While their activism keeps them fighting in the trenches to serve the needs of others, music is personal, the essence of home, where love and compassion fortify connection. In 2016, Phillips and Davidson co-founded Songs for the Soul, Inc., a 501(c)(3) organization that uses songwriting and storytelling to support the wellbeing of society’s professional caregivers. Songs for the Soul provides a multi-dimensional program for small groups of professional caregivers that uses expressive writing, storytelling, self-care skills, and music to help them address the grief and suffering that is part of their work. Two guiding principles of the organization are that the healthcare workers attend the programs for free, and the songwriters are paid for their participation. When COVID hit, Songs for the Soul channeled its efforts into the Soul-a-Gram program, which used music to connect with frontline healthcare workers and pay songwriters who had lost sources of income. Through their own songwriting contributions to Songs for the Soul’s programs, Davidson and Phillips’s songs have been recognized by the National Academy of Medicine and received an Excellence in Communications award from The University of Texas at Austin.

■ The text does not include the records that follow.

Formaldehyde assimilation, ribulose monophosphate pathway (module M00345, partly present)
Step 1: D-Ribulose 5-phosphate + Formaldehyde <=> D-arabino-Hex-3-ulose 6-phosphate. Reaction R05338. No gene of this genome is placed on this step.
Step 2: D-arabino-Hex-3-ulose 6-phosphate <=> D-Fructose 6-phosphate. Reaction R05339. No gene of this genome is placed on this step.
Step 3: D-Fructose 6-phosphate <=> D-Fructose 1,6-bisphosphate. ATP + D-Fructose 6-phosphate <=> ADP + D-Fructose 1,6-bisphosphate (R00756, EC 2.7.1.11). Catalysed by ATP-dependent phosphofructokinase / diphosphate-dependent phosphofructokinase: PfkA (WA5_1202).
Step 4: D-Fructose 1,6-bisphosphate <=> D-Glyceraldehyde 3-phosphate. D-Fructose 1,6-bisphosphate <=> Glycerone phosphate + D-Glyceraldehyde 3-phosphate (R01068, EC 4.1.2.13). Catalysed by fructose-bisphosphate aldolase, class II: Fda (WA5_2673).

Further reactions
L-2-Amino-6-oxoheptanedioate => meso-2,6-Diaminoheptanedioate. meso-2,6-Diaminoheptanedioate + NADP+ + H2O <=> L-2-Amino-6-oxoheptanedioate + Ammonia + NADPH + H+ (R02755, EC 1.4.1.16). Catalysed by diaminopimelate dehydrogenase: Ddh (WA5_2528).
L-Threonine => 2-Oxobutanoate. L-Threonine <=> 2-Oxobutanoate + Ammonia (R00996, EC 4.3.1.19). Catalysed by threonine dehydratase: TdcB (WA5_0939), IlvA (WA5_2046).
L-Methionine => S-Adenosyl-L-methionine. Orthophosphate + Diphosphate + S-Adenosyl-L-methionine <=> ATP + L-Methionine + H2O (R00177, EC 2.5.1.6). Catalysed by S-adenosylmethionine synthetase: MetK (WA5_1541).
S-Adenosyl-L-homocysteine => S-Ribosyl-L-homocysteine. S-Adenosyl-L-homocysteine + H2O <=> S-Ribosyl-L-homocysteine + Adenine (R00194, EC 3.2.2.9). Catalysed by adenosylhomocysteine nucleosidase: WA5_2704.
O-Phospho-L-homoserine => L-Threonine. O-Phospho-L-homoserine + H2O <=> L-Threonine + Orthophosphate (R01466, EC 4.2.3.1). Catalysed by threonine synthase: ThrC (WA5_2139).
L-Arogenate => L-Phenylalanine. L-Arogenate <=> L-Phenylalanine + H2O + CO2 (R00691, EC 4.2.1.51). Catalysed by prephenate dehydratase: PheA.
D-Ribose 5-phosphate => 5-Phospho-alpha-D-ribose 1-diphosphate. ATP + D-Ribose 5-phosphate <=> AMP + 5-Phospho-alpha-D-ribose 1-diphosphate (R01049, EC 2.7.6.1). Catalysed by ribose-phosphate pyrophosphokinase: PrsA (WA5_0905).
Pyruvate => Oxaloacetate. ATP + Pyruvate + HCO3- <=> ADP + Orthophosphate + Oxaloacetate (R00344, EC 6.4.1.1). Catalysed by pyruvate carboxylase: Pyc (WA5_0659).
3-Methyl-2-oxobutanoic acid => alpha-Isopropylmalate. alpha-Isopropylmalate + CoA <=> Acetyl-CoA + 3-Methyl-2-oxobutanoic acid + H2O (R01213, EC 2.3.3.13). Catalysed by 2-isopropylmalate synthase: LeuA (WA5_0245).
alpha-Isopropylmalate => (2R,3S)-3-Isopropylmalate. (2R,3S)-3-Isopropylmalate <=> alpha-Isopropylmalate (R10170, EC 4.2.1.33). Catalysed by 3-isopropylmalate/(R)-2-methylmalate dehydratase large subunit: LeuC; 3-isopropylmalate/(R)-2-methylmalate dehydratase small subunit: LeuD.
(2R,3S)-3-Isopropylmalate => 4-Methyl-2-oxopentanoate. (2R,3S)-3-Isopropylmalate + NAD+ <=> 4-Methyl-2-oxopentanoate + CO2 + NADH + H+ (R10052, EC 1.1.1.85). Catalysed by 3-isopropylmalate dehydrogenase: LeuB.
L-Aspartate => L-Asparagine. ATP + L-Aspartate + L-Glutamine + H2O <=> AMP + Diphosphate + L-Asparagine + L-Glutamate (R00578, EC 6.3.5.4). Catalysed by asparagine synthase (glutamine-hydrolysing): LtsA (WA5_2116).
L-Glutamate => L-Glutamine. ATP + L-Glutamate + Ammonia <=> ADP + Orthophosphate + L-Glutamine (R00253, EC 6.3.1.2). Catalysed by glutamine synthetase: GlnA (WA5_2133), GlnA2 (WA5_2148).
L-Glutamine => L-Glutamate. 2 L-Glutamate + NADP+ <=> L-Glutamine + 2-Oxoglutarate + NADPH + H+ (R00114, EC 1.4.1.13). Catalysed by glutamate synthase (NADPH) large chain: GltB (WA5_0181); glutamate synthase (NADPH) small chain: GltD (WA5_0182).
Glycine <=> L-Serine. 5,10-Methylenetetrahydrofolate + Glycine + H2O <=> Tetrahydrofolate + L-Serine (R00945, EC 2.1.2.1). Catalysed by glycine hydroxymethyltransferase: GlyA (WA5_0954).
L-Serine => Pyruvate. L-Serine <=> Pyruvate + Ammonia (R00220, EC 4.3.1.17, 4.3.1.19). Catalysed by L-serine dehydratase: SdaA (WA5_1583); threonine dehydratase: TdcB, IlvA.
2-Oxoglutarate <=> L-Glutamate. L-Alanine + 2-Oxoglutarate <=> Pyruvate + L-Glutamate (R00258, EC 2.6.1.2). Catalysed by alanine-synthesizing transaminase: WA5_2747.
(S)-1-Pyrroline-5-carboxylate => L-Proline. L-Proline + NAD+ <=> (S)-1-Pyrroline-5-carboxylate + NADH + H+ (R01248, EC 1.5.1.2). Catalysed by pyrroline-5-carboxylate reductase: ProC.
O-Phospho-L-serine => L-Cysteine. O-Phospho-L-serine + Hydrogen sulfide <=> L-Cysteine + Orthophosphate (R07274, EC 2.5.1.47). Catalysed by cysteine synthase: CysK.
L-Histidinol => L-Histidine. L-Histidinol + 2 NAD+ + H2O <=> L-Histidine + 2 NADH + 2 H+ (R01158, EC 1.1.1.23). Catalysed by histidinol dehydrogenase: HisD.
L-Leucine <=> 4-Methyl-2-oxopentanoate. L-Leucine + 2-Oxoglutarate <=> 4-Methyl-2-oxopentanoate + L-Glutamate (R01090, EC 2.6.1.42). Catalysed by branched-chain amino acid aminotransferase: IlvE.
Extracellular exchange in an organism or community that the file does not name
Subsystem of iJL197 (jclachance/iJL208), a genome-scale metabolic model of an organism or community that the file does not name. It holds 83 reactions.

Boundary reactions, extracellular space, both ways: 1-pyrroline-5-carboxylate; L-alanylglycine; Acetate; Acetaldehyde; Adenine; L-alanyl-L-aspartate; ala-L-gln-L; ala-L-glu-L; Alanylhistidine; N-L-Alanyl-L-leucine; N-L-alanyl-L-threonine; L-Arginine; L-Ascorbate; L-Asparagine; Calcium; Cys-Gly; Chitin monomer C8H13NO5; Choline; Chloride; CO2; Coenzyme A; Co2+; N-acylsphingosine/Ceramide; Cu2+; Fe3+; Folate; D-Fructose; D-Glucose; L-Glutamate; glycyl-L-asparagine; N-glycyl-L-aspartic acid; L-Glycylglutamine; glycyl-L-glutamic acid; N-Glycyl-L-methionine; L-Proline, 1-glycyl-; Glycerol 3-phosphate; Guanosine; Guanine; H2O; H+; L-Histidine; L-Isoleucine; Myo-Inositol; potassium; L-Lactate; L-Leucine; Lipoate; L-Lysine; L-Malate; D-mannose; met-L-ala-L; L-Methionine; magnesium; Mn2+; Molybdate; Sodium; Nicotinamide; Ammonium; Nickel; Oxygen; Octadecanoate (n-C18:0); Ornithine; L-Phenylalanine; Phosphate; Phosphonate; L-Proline; Putrescine; D-Ribose; Riboflavin; L-Serine; Spermidine; Sucrose; Thiamin; Thymidine; Trehalose; L-Tryptophan; L-Tyrosine; Uracil; L-Valine; Xanthine; Zinc; D-galactose.

Boundary reactions, cytosol, both ways: Reduced thioredoxin.
One subsystem of EMBL GEMs Fulvimarina pelagi HTCC2506, a genome-scale metabolic model of Fulvimarina pelagi HTCC2506: 14 reactions and 1 gene.
The model file names no subsystems; reactions are grouped by the subsystem or pathway that their identifiers have in BiGG, VMH, KEGG or MetaCyc.

1. DPHAPC100
   CoA + C10:0-Medium-chain length Polyhydroxyalkanoate. → (R)-Hydroxydecanoyl-CoA + Medium-chain length Polyhydroxyalkanoate growing.  (cytosol)

2. PHAPC100
   (R)-Hydroxydecanoyl-CoA + Medium-chain length Polyhydroxyalkanoate growing. → CoA + C10:0-Medium-chain length Polyhydroxyalkanoate.  (cytosol)
   Genes: WP_007065818.1

3. PHAPC120
   (R)-3-Hydroxydodecanoyl-CoA + Medium-chain length Polyhydroxyalkanoate growing. → CoA + C12:0-Medium-chain length Polyhydroxyalkanoate.  (cytosol)
   Genes: WP_007065818.1

4. DPHAPC120
   CoA + C12:0-Medium-chain length Polyhydroxyalkanoate. → (R)-3-Hydroxydodecanoyl-CoA + Medium-chain length Polyhydroxyalkanoate growing.  (cytosol)

5. PHAPC121
   (R)-Hydroxydodecanoyl-5-en-CoA + Medium-chain length Polyhydroxyalkanoate growing. → CoA + C12:1-Medium-chain length Polyhydroxyalkanoate.  (cytosol)
   Genes: WP_007065818.1

6. DPHAPC121
   CoA + C12:1-Medium-chain length Polyhydroxyalkanoate. → (R)-Hydroxydodecanoyl-5-en-CoA + Medium-chain length Polyhydroxyalkanoate growing.  (cytosol)

7. PHAPC140
   (R)-3-hydroxytetradecanoyl-coa + Medium-chain length Polyhydroxyalkanoate growing. → CoA + C14:0-Medium-chain length Polyhydroxyalkanoate.  (cytosol)
   Genes: WP_007065818.1

8. DPHAPC140
   CoA + C14:0-Medium-chain length Polyhydroxyalkanoate. → (R)-3-hydroxytetradecanoyl-coa + Medium-chain length Polyhydroxyalkanoate growing.  (cytosol)

9. PHAPC141
   (R)-3-hydroxy-cis-myristol-7-eoyl-CoA + Medium-chain length Polyhydroxyalkanoate growing. → CoA + C14:1-Medium-chain length Polyhydroxyalkanoate.  (cytosol)
   Genes: WP_007065818.1

10. DPHAPC141
   CoA + C14:1-Medium-chain length Polyhydroxyalkanoate. → (R)-3-hydroxy-cis-myristol-7-eoyl-CoA + Medium-chain length Polyhydroxyalkanoate growing.  (cytosol)

11. PHAPC60
   (R)-Hydroxyhexanoyl-CoA + Medium-chain length Polyhydroxyalkanoate growing. → CoA + C6:0-Medium-chain length Polyhydroxyalkanoate  (cytosol)
   Genes: WP_007065818.1

12. DPHAPC60
   CoA + C6:0-Medium-chain length Polyhydroxyalkanoate → (R)-Hydroxyhexanoyl-CoA + Medium-chain length Polyhydroxyalkanoate growing.  (cytosol)

13. PHAPC80
   (R)-Hydroxyoctanoyl-CoA + Medium-chain length Polyhydroxyalkanoate growing. → CoA + C8:0-Medium-chain length Polyhydroxyalkanoate.  (cytosol)
   Genes: WP_007065818.1

14. DPHAPC80
   CoA + C8:0-Medium-chain length Polyhydroxyalkanoate. → (R)-Hydroxyoctanoyl-CoA + Medium-chain length Polyhydroxyalkanoate growing.  (cytosol)

Subsystem: PHAs Metabolism
One subsystem of AGORA 1.03 Roseburia intestinalis L1-82, a genome-scale metabolic model of Roseburia intestinalis L1-82: 5 reactions and 6 genes.

reaction | equation | compartment | EC | gene rule | PMID
glutamate racemase | D-Glutamate ⇌ L-glutamate(1-) | cytosol | 5.1.1.3 | - | -
Glutamine Synthetase | ATP + L-glutamate(1-) + Ammonium → ADP + L-glutamine + H+ + phosphate | cytosol | 6.3.1.2 | 536231.5.peg.1651 or 536231.5.peg.86 | -
L-Glutamate:NADP+ oxidoreductase (transaminating) | 2 L-glutamate(1-) + NADP+ ⇌ 2-Oxoglutarate + L-glutamine + H+ + NADPH | cytosol | - | 536231.5.peg.3487 and 536231.5.peg.3488 and 536231.5.peg.937 | -
glutamate dehydrogenase (NADP) | L-glutamate(1-) + H2O + NADP+ ⇌ 2-Oxoglutarate + H+ + NADPH + Ammonium | cytosol | 1.4.1.13, 1.4.1.3, 1.4.1.4 | 536231.5.peg.141 | -
glutamate synthase (NADPH) | 2-Oxoglutarate + L-glutamine + H+ + NADPH → 2 L-glutamate(1-) + NADP+ | cytosol | 1.4.1.13 | (536231.5.peg.3487 and 536231.5.peg.3488) or 536231.5.peg.937 | -

Genes: 536231.5.peg.1651, 536231.5.peg.86, 536231.5.peg.141, 536231.5.peg.3487, 536231.5.peg.3488, 536231.5.peg.937

Subsystem: Glutamate metabolism
A KEGG organism pathway
Organism: Methanosarcina sp. MTP4 (Prokaryotes > Archaea > Methanobacteriota > Methanosarcina)

[Reaction sequence 1]
1. Acetyl-CoA <=> Acetyl phosphate. Acetyl-CoA + Orthophosphate <=> CoA + Acetyl phosphate (R00230, EC 2.3.1.8). Catalysed by phosphate acetyltransferase: MSMTP_2412.
2. Acetyl phosphate <=> Acetate. ATP + Acetate <=> ADP + Acetyl phosphate (R00315, EC 2.7.2.1). Catalysed by acetate kinase: MSMTP_2411.

[Further reactions]
Pyruvate <=> Acetyl-CoA. 2 Reduced ferredoxin + Acetyl-CoA + CO2 + 2 H+ <=> 2 Oxidized ferredoxin + Pyruvate + CoA (R01196, EC 1.2.7.1, 1.2.7.11). Catalysed by pyruvate ferredoxin oxidoreductase alpha subunit: MSMTP_3219; pyruvate ferredoxin oxidoreductase beta subunit: MSMTP_3220; pyruvate ferredoxin oxidoreductase delta subunit: MSMTP_3218; pyruvate ferredoxin oxidoreductase gamma subunit: MSMTP_3217; 2-oxoglutarate/2-oxoacid ferredoxin oxidoreductase subunit alpha: MSMTP_2270; 2-oxoglutarate/2-oxoacid ferredoxin oxidoreductase subunit beta: MSMTP_2271.
Pyruvate <=> Phosphoenolpyruvate. ATP + Pyruvate + Orthophosphate <=> AMP + Phosphoenolpyruvate + Diphosphate (R00206, EC 2.7.9.1). Catalysed by pyruvate, orthophosphate dikinase: MSMTP_2862.
Oxaloacetate <=> (S)-Malate. (S)-Malate + NAD+ <=> Oxaloacetate + NADH + H+ (R00342, EC 1.1.1.37). Catalysed by malate dehydrogenase: MSMTP_2623.
Pyruvate <=> Phosphoenolpyruvate. ATP + Pyruvate + H2O <=> AMP + Phosphoenolpyruvate + Orthophosphate (R00199, EC 2.7.9.2). Catalysed by pyruvate, water dikinase: MSMTP_1307.
Phosphoenolpyruvate => Pyruvate. ATP + Pyruvate <=> ADP + Phosphoenolpyruvate (R00200, EC 2.7.1.40). Catalysed by pyruvate kinase: MSMTP_0657.
Acetyl phosphate => Acetate. Acetyl phosphate + H2O <=> Acetate + Orthophosphate (R00317, EC 3.6.1.7). Catalysed by acylphosphatase: MSMTP_1345.
Acetate <=> Acetyl-CoA. ATP + Acetate + CoA <=> ADP + Acetyl-CoA + Orthophosphate (R00229, EC 6.2.1.13). Catalysed by acetate---CoA ligase (ADP-forming) subunit alpha: MSMTP_1232, MSMTP_2317; acetate---CoA ligase (ADP-forming) subunit beta: MSMTP_2410.
Acetate <=> Acetyl adenylate. ATP + Acetate <=> Diphosphate + Acetyl adenylate (R00316, EC 6.2.1.1). Catalysed by acetyl-CoA synthetase: MSMTP_1759.
Acetyl adenylate <=> Acetyl-CoA. Acetyl adenylate + CoA <=> AMP + Acetyl-CoA (R00236, EC 6.2.1.1). Catalysed by acetyl-CoA synthetase: MSMTP_1759.
Acetyl-CoA => Acetoacetyl-CoA. 2 Acetyl-CoA <=> CoA + Acetoacetyl-CoA (R00238, EC 2.3.1.9). Catalysed by acetyl-CoA C-acetyltransferase: MSMTP_0480.
Acetyl-CoA => (R)-2-Hydroxybutane-1,2,4-tricarboxylate. Acetyl-CoA + H2O + 2-Oxoglutarate <=> (R)-2-Hydroxybutane-1,2,4-tricarboxylate + CoA (R00271, EC 2.3.3.14). Catalysed by methanogen homocitrate synthase: MSMTP_1363.
(S)-Malate <=> Pyruvate. (S)-Malate + NAD+ <=> Pyruvate + CO2 + NADH + H+ (R00214, EC 1.1.1.38). Catalysed by malate dehydrogenase (oxaloacetate-decarboxylating): MSMTP_1949.
Pyruvate => Oxaloacetate. ATP + Pyruvate + HCO3- <=> ADP + Orthophosphate + Oxaloacetate (R00344, EC 6.4.1.1). Catalysed by pyruvate carboxylase subunit A: MSMTP_2747; pyruvate carboxylase subunit B: MSMTP_2748.
Acetyl-CoA => alpha-Isopropylmalate. alpha-Isopropylmalate + CoA <=> Acetyl-CoA + 3-Methyl-2-oxobutanoic acid + H2O (R01213, EC 2.3.3.13). Catalysed by 2-isopropylmalate synthase: MSMTP_0037.
Phosphoenolpyruvate => Pyruvate. Nucleoside triphosphate + Pyruvate <=> NDP + Phosphoenolpyruvate (R02320, EC 2.7.1.40). Catalysed by pyruvate kinase: MSMTP_0657.
(S)-Malate <=> Fumarate. (S)-Malate <=> Fumarate + H2O (R01082, EC 4.2.1.2). Catalysed by fumarate hydratase subunit alpha: MSMTP_1766; fumarate hydratase subunit beta: MSMTP_1767; fumarate hydratase, class II: MSMTP_2145.
(S)-Lactate <=> (R)-Lactate (R01450, EC 5.1.2.1). Catalysed by lactate racemase: MSMTP_0806, MSMTP_0807.
(R)-S-Lactoylglutathione => (R)-Lactate. (R)-S-Lactoylglutathione + H2O <=> Glutathione + (R)-Lactate (R01736, EC 3.1.2.6). Catalysed by hydroxyacylglutathione hydrolase: MSMTP_0035, MSMTP_1065.

[Compounds on the map]
Pyruvate; Acetyl-CoA; Acetate; Oxaloacetate; Succinate; Formate; Thiamin diphosphate; Phosphoenolpyruvate; Malonyl-CoA; Acetaldehyde; Fumarate; (S)-Malate; (S)-Lactate; Acetyl phosphate; (R)-Lactate; Acetoacetyl-CoA; (S)-Lactaldehyde; Ethanol; Methylglyoxal; (R)-Lactaldehyde; (R)-2-Hydroxybutane-1,2,4-tricarboxylate; (R)-2-Ethylmalate; alpha-Isopropylmalate; Acetylenedicarboxylate; (R)-S-Lactoylglutathione; 2-Hydroxyethylenedicarboxylate; 2-(alpha-Hydroxyethyl)thiamine diphosphate; Acetyl adenylate; 2-Propylmalate; Enzyme N6-(lipoyl)lysine; Enzyme N6-(dihydrolipoyl)lysine; [Dihydrolipoyllysine-residue acetyltransferase] S-acetyldihydrolipoyllysine

Name of this pathway: Pyruvate metabolism - Methanosarcina sp. MTP4
KEGG pathway metm00620
Class: Metabolism > Carbohydrate metabolism

[Modules complete in this genome]
Phosphate acetyltransferase-acetate kinase pathway, acetyl-CoA => acetate (M00579)
Pyruvate oxidation, pyruvate => acetyl-CoA (M00307)

[Related pathways]
Glycolysis / Gluconeogenesis; Citrate cycle (TCA cycle); Fatty acid biosynthesis; Alanine, aspartate and glutamate metabolism; Glycine, serine and threonine metabolism; Valine, leucine and isoleucine biosynthesis; Lysine biosynthesis; Glyoxylate and dicarboxylate metabolism; Propanoate metabolism; Butanoate metabolism; Nicotinate and nicotinamide metabolism
A KEGG organism pathway
Organism: Pantoea sp. MT58 (Prokaryotes > Bacteria > Enterobacteria > Pantoea)
Only part of this genome's gene assignments is listed here.

## Reactions
- L-Glutamate => L-Glutamyl 5-phosphate. ATP + L-Glutamate <=> ADP + L-Glutamyl 5-phosphate (R00239, EC 2.7.2.11). Catalysed by glutamate 5-kinase: proB (IAI47_15120).
- L-Glutamyl 5-phosphate => L-Glutamate 5-semialdehyde. L-Glutamate 5-semialdehyde + Orthophosphate + NADP+ <=> L-Glutamyl 5-phosphate + NADPH + H+ (R03313, EC 1.2.1.41). Catalysed by glutamate-5-semialdehyde dehydrogenase: proA (IAI47_15115).

This pathway is Carbapenem biosynthesis - Pantoea sp. MT58.
KEGG pathway pamt00332
Class: Metabolism > Biosynthesis of other secondary metabolites

Carbapenems are broad-spectrum beta-lactam antibiotics, which are often considered as the antibiotics of last resort. A naturally occurring carbapenem, thienamycin, was first discovered in Streptomyces cattleya. This diagram shows how a simple carbapenem, carbapenem-3-carboxylate, is synthesized from malonyl-CoA and pyrroline-5-carboxylate. For structurally complex carbapenems, such as thienamycin, olivanic acid, epi-thienamycin and carbapenems of the OA-6129 group, uncertainty remains about the mechanism and timing for the inversion of the C-5 carbapenam bridgehead, the desaturation of the C-2/C-3 bond and the attachment of the C-2 and C-6 side chains.
EMBL GEMs Synergistes jonesii 78 1: Pyruvate metabolism
Organism: Synergistes jonesii 78 1
12 reactions and 16 genes.
The model file names no subsystems; reactions are grouped by the subsystem or pathway that their identifiers have in BiGG, VMH, KEGG or MetaCyc.

1. Acetate kinase, EC 2.7.2.15
   Acetate + ATP ⇌ Acetyl phosphate + ADP  (cytosol)
   Genes: EH55_RS09365 [WP_037977099_1]

2. Phosphotransacetylase, EC 2.3.1.8
   Acetyl-CoA + Phosphate ⇌ Acetyl phosphate + CoA  (cytosol)
   Genes: EH55_RS06420 [WP_037975905_1]

3. Aldose reductase (acetol)
   Acetol + H+ + NADPH → (S)-Propane-1,2-diol + NADP+  (cytosol)
   Genes: EH55_RS04150 [WP_037975041_1]

4. Lactate racemase, EC 5.1.2.1
   L-Lactate ⇌ D-Lactate  (cytosol)
   Genes: EH55_RS02565 [WP_051682566_1]

5. D-lactate dehydrogenase, EC 1.1.1.28
   D-Lactate + NAD+ ⇌ H+ + NADH + Pyruvate  (cytosol)
   Genes: EH55_RS02525 [WP_037974476_1]

6. Pyruvate formate lyase, EC 2.3.1.54
   CoA + Pyruvate → Acetyl-CoA + Formate  (cytosol)
   Genes: (EH55_RS03790 [WP_037974920_1] and EH55_RS03800 [WP_037974924_1]) or (EH55_RS08000 [WP_037976571_1] and EH55_RS11715 [WP_037978114_1])

7. Acetaldehyde dehydrogenase (acetylating), EC 1.2.1.10
   Acetaldehyde + CoA + NAD+ ⇌ Acetyl-CoA + H+ + NADH  (cytosol)
   Genes: EH55_RS12665 [WP_037978501_1] or EH55_RS04100 [WP_081839425_1]

8. Acetaldehyde dehydrogenase
   Acetyl-CoA + 2 H+ + 2 NADH → CoA + Ethanol + 2 NAD+  (cytosol)
   Genes: EH55_RS12665 [WP_037978501_1]

9. Alcohol dehydrogenase (ethanol), EC 1.1.1.71
   Ethanol + NAD+ ⇌ Acetaldehyde + H+ + NADH  (cytosol)
   Genes: EH55_RS04150 [WP_037975041_1] or EH55_RS12665 [WP_037978501_1] or EH55_RS00530 [WP_051682502_1] or EH55_RS10530 [WP_051682834_1]

10. Alcohol dehydrogenase  reverse rxn  acetaldehyde   ethanol, EC 1.1.1.71
   Acetaldehyde + H+ + NADH → Ethanol + NAD+  (cytosol)
   Genes: EH55_RS12665 [WP_037978501_1]

11. Pyruvate synthase
   CoA + 2 Flavodoxin semi oxidized + Pyruvate → Acetyl-CoA + CO2 + 2 Flavodoxin reduced + H+  (cytosol)
   Genes: nifJ [WP_037976195_1]

12. Oxaloacetate decarboxylase, EC 4.1.1.3
   H+ + Oxaloacetate → CO2 + Pyruvate  (cytosol)
   Genes: EH55_RS07325 [WP_081839486_1] or (EH55_RS00975 [WP_037974156_1] and EH55_RS07325 [WP_081839486_1])
Gramella_0 (cgj-tang/MAMBO_MCMC_run): Benzoate degradation
Organism: Christiangramia forsetii KT0803
3 reactions and 3 genes.
The model file names no subsystems; reactions are grouped by the subsystem or pathway that their identifiers have in BiGG, VMH, KEGG or MetaCyc.

- NADP + (S)-3-Hydroxybutyryl-CoA ⇌ NADPH + H+ + Acetoacetyl-CoA in the cytosol_0. (S)-3-Hydroxybutanoyl-CoA:NADP+ oxidoreductase (EC 1.1.1.157), encoded by (fig|411154.11.peg.641) or (fig|411154.11.peg.641).
- O2 + Protocatechuate → 2 H+ + 3-Carboxy-cis,cis-muconate in the cytosol_0. Protocatechuate:oxygen 3,4-oxidoreductase (decyclizing) (EC 1.13.11.3), encoded by fig|411154.11.peg.2958.
- H2O + 3-oxoadipate-enol-lactone → H+ + 3-Oxoadipate in the cytosol_0. 4-Carboxymethylbut-3-en-4-olide enol-lactonohydrolase (EC 3.1.1.24), encoded by fig|411154.11.peg.3025.

Genes: fig|411154.11.peg.641, fig|411154.11.peg.2958, fig|411154.11.peg.3025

While Hardened and Tempered are no strangers to sorrow, the songs on Hold the Line explore the transformative power of hope, the kind that seeds itself in and arises out of despair. It is what keeps our eyes on the horizon when we reach dead ends (When the Harvest Comes; Counting the Cars). It seeks out connection when we are lonely and uncertain (Breaker, Breaker; Crossroads). It is beauty in unexpected places (Magnolia) and a reckoning of self (Beer Bottles and Broken Hearts). And it is the kind of hope for humanity that empowers us to keep showing up for the good fight, to make good trouble, and to know that the good work is the work of a lifetime (Hold the Line). Sometimes, that nitty-gritty hope is all we have for strategy (Wide Awake at Midnight). But, “[t]he pointed wisdom of Davidson’s lyrics is perhaps most apparent on “The Republican River,” which is named after a midwest waterway but serves as a metaphor for environmental and political upheaval across the decades, from the Dust Bowl era to contemporary times,” observes Peter Blackstock of the Austin American-Statesman.

Before COVID, Hardened and Tempered toured nationally, and they look forward to doing so again once the pandemic ends. Their favorite stages foster connection with the audience and include the historic Opera House in Red Cloud, Nebraska, Carnegie Hall in Lewiston, West Virginia, Mansion on “O” in Washington, D.C., and Austin’s own iconic Saxon Pub and the dearly departed Threadgill’s. They have been regional folk finalists at the 2018 Kerrville Folk Festival and official showcase artists at the 2017 Southwest Regional Folk Alliance conference. They have been performers at the National Women’s Music Festival in Middleton, Wisconsin in 2021 and 2022.